Tuesday, May 12, 2009

I have been half in love with easeful Death

I was looking at a New York Times bestseller list from a couple weeks ago today, and I noticed:

  • #2: Twilight: Directors' Notebook. A book about the making of a movie based on a novel about a girl in love with a member of the undead. (Twilight itself was on the series list, of course, along with House of Night, which is also about vampires.)
  • #4: Thirteen Reasons Why. A novel about a teenage girl who kills herself and thirteen people who influenced her to do it.
  • #6: If I Stay. A novel about a teenage girl in a coma, making the choice between living and dying.
  • #7: Wintergirls. A novel about a teenage girl whose best friend has died of an eating disorder, pushing herself to that same point.
And I thought: What is it with teenage girls and death? Why all these teenage girls at risk, on edge, and no boys? How would these books have been different if they showed the boy version of those stories* -- a boy who killed himself because he was harassed/teased/neglected, a boy in a coma, a boy whose competitive pathology puts him on the brink of collapse? How might the books have been differently received by editors and readers? And what does it say that these stories of girls in extreme situations are so popular now?

* I should add that I absolutely don't mean this to criticize any of the authors or editors involved for publishing these books just as they are, as they're all interesting and important books just as they are, and authors have to tell the stories that come to them as they come.

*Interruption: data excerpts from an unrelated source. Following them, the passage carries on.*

Organism: Mus musculus (translated from human by orthology)
Evidence: text mining, prediction, high-throughput screens or automatic expansion of pathway diagrams; not curated as such by hand

Text-mined or predicted regulation:
Max (Protein max) induces transcription of [this gene product] [ExTRI; PMID 17434984]
Myb induces transcription of [this gene product] [ExTRI; PMID 15579661]
Tbx4 (T-box transcription factor TBX4) induces transcription of [this gene product] [ExTRI; PMID 17434984]
Transcription factors without a cited paper, each regulates transcription of [this gene product]: Ep300 [ENCODE-proximal]; Prdm14 [PAZAR, DoRothEA confidence D]

Target: Gng3
Identifier: P63216
Protein name: Guanine nucleotide-binding protein G(I)/G(S)/G(O) subunit gamma-3
Organism: Erigeron canadensis
Source: MapMan bin assignment (PLAZA 5.0)

Genes assigned to this bin (1):
- ECA233G4976

MapMan bin: Cell wall organisation > sporopollenin > biosynthesis > transcriptional regulator (MS1)
Identifier: 21.8.1.1
Parent terms: is a Cell wall organisation > sporopollenin > biosynthesis
superpathway of sucrose and starch metabolism I (non-photosynthetic tissue)

Organism: Nelumbo nucifera
Source: SacredlotusCyc enzyme list, placed on PMN pathways by enzyme name (computationally predicted pathway/genome database)

Reactions in order:
1. α-D-glucose 6-phosphate <=> β-D-glucose 6-phosphate (EC 5.1.3.15; GLUCOSE-6-PHOSPHATE-1-EPIMERASE-RXN; spontaneous)
   enzyme: D-glucose 6-phosphate 1-epimerase, encoded by LOC104593081, LOC104600300, LOC104593418, LOC104601840, LOC104590463, LOC104591499
2. UDP-α-D-glucose + diphosphate <=> α-D-glucopyranose 1-phosphate + UTP + H+ (EC 2.7.7.64, 2.7.7.9; GLUC1PURIDYLTRANS-RXN)
   no enzyme is linked to this step in the database
[starch biosynthesis]
3. β-D-fructofuranose 6-phosphate <=> α-D-glucose 6-phosphate (EC 5.3.1.9; PGLUCISOM-RXN)
   enzyme: glucose-6-phosphate isomerase, encoded by LOC104601885, LOC109113970, LOC104603808, LOC104595713, LOC104608602
4. D-glucopyranose 6-phosphate <=> α-D-glucopyranose 1-phosphate (EC 5.4.2.2; PHOSPHOGLUCMUT-RXN)
   enzyme: phosphoglucomutase, encoded by LOC104609970, LOC104594867, LOC104603722, LOC104596231, LOC104607342, LOC104608353
5. H+ + α-D-glucopyranose 1-phosphate + ATP => ADP-α-D-glucose + diphosphate (EC 2.7.7.27; GLUC1PADENYLTRANS-RXN)
   enzyme: glucose-1-phosphate adenylyltransferase, encoded by LOC104612203, LOC104601823, AGPS1, AGPL1, LOC104596455, LOC104590674
6. ADP-α-D-glucose + a (1→4)-α-D-glucan => ADP + a (1→4)-α-D-glucan (EC 2.4.1.21; GLYCOGENSYN-RXN)
   enzyme: glycogen synthase, encoded by LOC104598114, LOC104598172, LOC104586533, LOC104592618, LOC104610595, LOC104611280, LOC104587697, LOC104612665, LOC104612797, LOC104594024, LOC104613521, LOC104590298, LOC104602421, LOC109114301, LOC104592602, LOC109114640, LOC104594981, LOC109114858, LOC104604037, LOC104604392, LOC104589343, LOC104595585, LOC104589519, LOC109115540, LOC104605609, LOC104589752, LOC104590420, LOC104590738, LOC104590964, LOC104591023, LOC104591064, LOC104585758, LOC104597622, LOC104609243
7. a (1→4)-α-D-glucan => a (1,6)-α-D-glucosyl-(1,4)-α-glucan (EC 2.4.1.18; RXN-14371)
   enzyme: 1,4-alpha-glucan branching enzyme, encoded by LOC104599762, LOC104587877, LOC104594060, LOC104603742
8. n (1,6)-α-D-glucosyl-(1,4)-α-glucan + n H2O => n maltooligosaccharide + n (1,6)-α-D-glucosyl-(1,4)-α-glucan (EC 3.2.1.68; RXN-14380)
   enzyme: Isoamylase, encoded by LOC104612753, LOC104601598, LOC104604263
9. n (1,6)-α-D-glucosyl-(1,4)-α-glucan => n amylopectin (RXN-14374; location: chloroplast stroma)
   no enzyme is linked to this step in the database
10. ADP-α-D-glucose + n (1→4)-α-D-glucan => ADP + n α-amylose (EC 2.4.1.242; RXN-14378)
   no enzyme is linked to this step in the database
   follows step 6
11. n α-amylose => n amylopectin (EC 2.4.1.18; RXN-14372)
   no enzyme is linked to this step in the database
12. n amylopectin + α-amylose => n starch (RXN-14373)
   no enzyme is linked to this step in the database
   follows step 10, 9
[sucrose degradation III (sucrose invertase)]
13. sucrose + H2O => β-D-fructofuranose + D-glucopyranose (EC 3.2.1.26, 3.2.1.48; 3.2.1.48-RXN)
   no enzyme is linked to this step in the database
14. D-glucopyranose + ATP => D-glucopyranose 6-phosphate + ADP + H+ (EC 2.7.1.1, 2.7.1.2; GLUCOKIN-RXN)
   enzyme: hexokinase, encoded by LOC104604479, LOC104605346, LOC104607580, LOC104605375, LOC104589874, LOC104608892, LOC104608947, LOC104592043
15. β-D-fructofuranose + ATP => H+ + β-D-fructofuranose 6-phosphate + ADP (EC 2.7.1.4; FRUCTOKINASE-RXN)
   enzyme: fructokinase, encoded by LOC104609523, LOC104600730, LOC104593917, LOC104605215, LOC104589874, LOC104596223, LOC104597036, LOC104608892, LOC104608947, LOC104597904
   follows step 13

Genes (79): LOC104593081, LOC104600300, LOC104593418, LOC104601840, LOC104590463, LOC104591499, LOC104601885, LOC109113970, LOC104603808, LOC104595713, LOC104608602, LOC104609970, LOC104594867, LOC104603722, LOC104596231, LOC104607342, LOC104608353, LOC104612203, LOC104601823, AGPS1, AGPL1, LOC104596455, LOC104590674, LOC104598114, LOC104598172, LOC104586533, LOC104592618, LOC104610595, LOC104611280, LOC104587697, LOC104612665, LOC104612797, LOC104594024, LOC104613521, LOC104590298, LOC104602421, LOC109114301, LOC104592602, LOC109114640, LOC104594981, LOC109114858, LOC104604037, LOC104604392, LOC104589343, LOC104595585, LOC104589519, LOC109115540, LOC104605609, LOC104589752, LOC104590420, LOC104590738, LOC104590964, LOC104591023, LOC104591064, LOC104585758, LOC104597622, LOC104609243, LOC104599762, LOC104587877, LOC104594060, LOC104603742, LOC104612753, LOC104601598, LOC104604263, LOC104604479, LOC104605346, LOC104607580, LOC104605375, LOC104589874, LOC104608892, LOC104608947, LOC104592043, LOC104609523, LOC104600730, LOC104593917, LOC104605215, LOC104596223, LOC104597036, LOC104597904

Identifier: PWYQT-4466
Sub-pathways: starch biosynthesis; sucrose degradation III (sucrose invertase)
Evidence in the reference record: computational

I'm just interested in the what-if of switching the genders, and the why of books about this particular gender and death being so popular.

I thought all this just sort of as a thought experiment, and then I thought, Well, did I read any books like that when I was a teenage girl? And one title leapt to mind immediately: Love Story. I don't remember how I found that 1970s classic weepie during my freshman year of high school, but I know I adored the weepiness; I saw the movie once but read the book multiple times. I'm not sure that falls under the same rubric as the books above, though, except maybe Twilight. . . . What I loved about it was the romance, and the way the romance was sharpened by death, how much more sweet and sad the story became when Jenny died. (I read a couple of Lurlene McDaniels, too, until I figured out the formula and got bored with them.) But Wintergirls, Thirteen Reasons Why, and If I Stay aren't so much about a romance with a living, breathing boy as they are about a romance with death itself (as I understand them; I haven't read If I Stay), and in Twilight, of course, death and the boy are one and the same.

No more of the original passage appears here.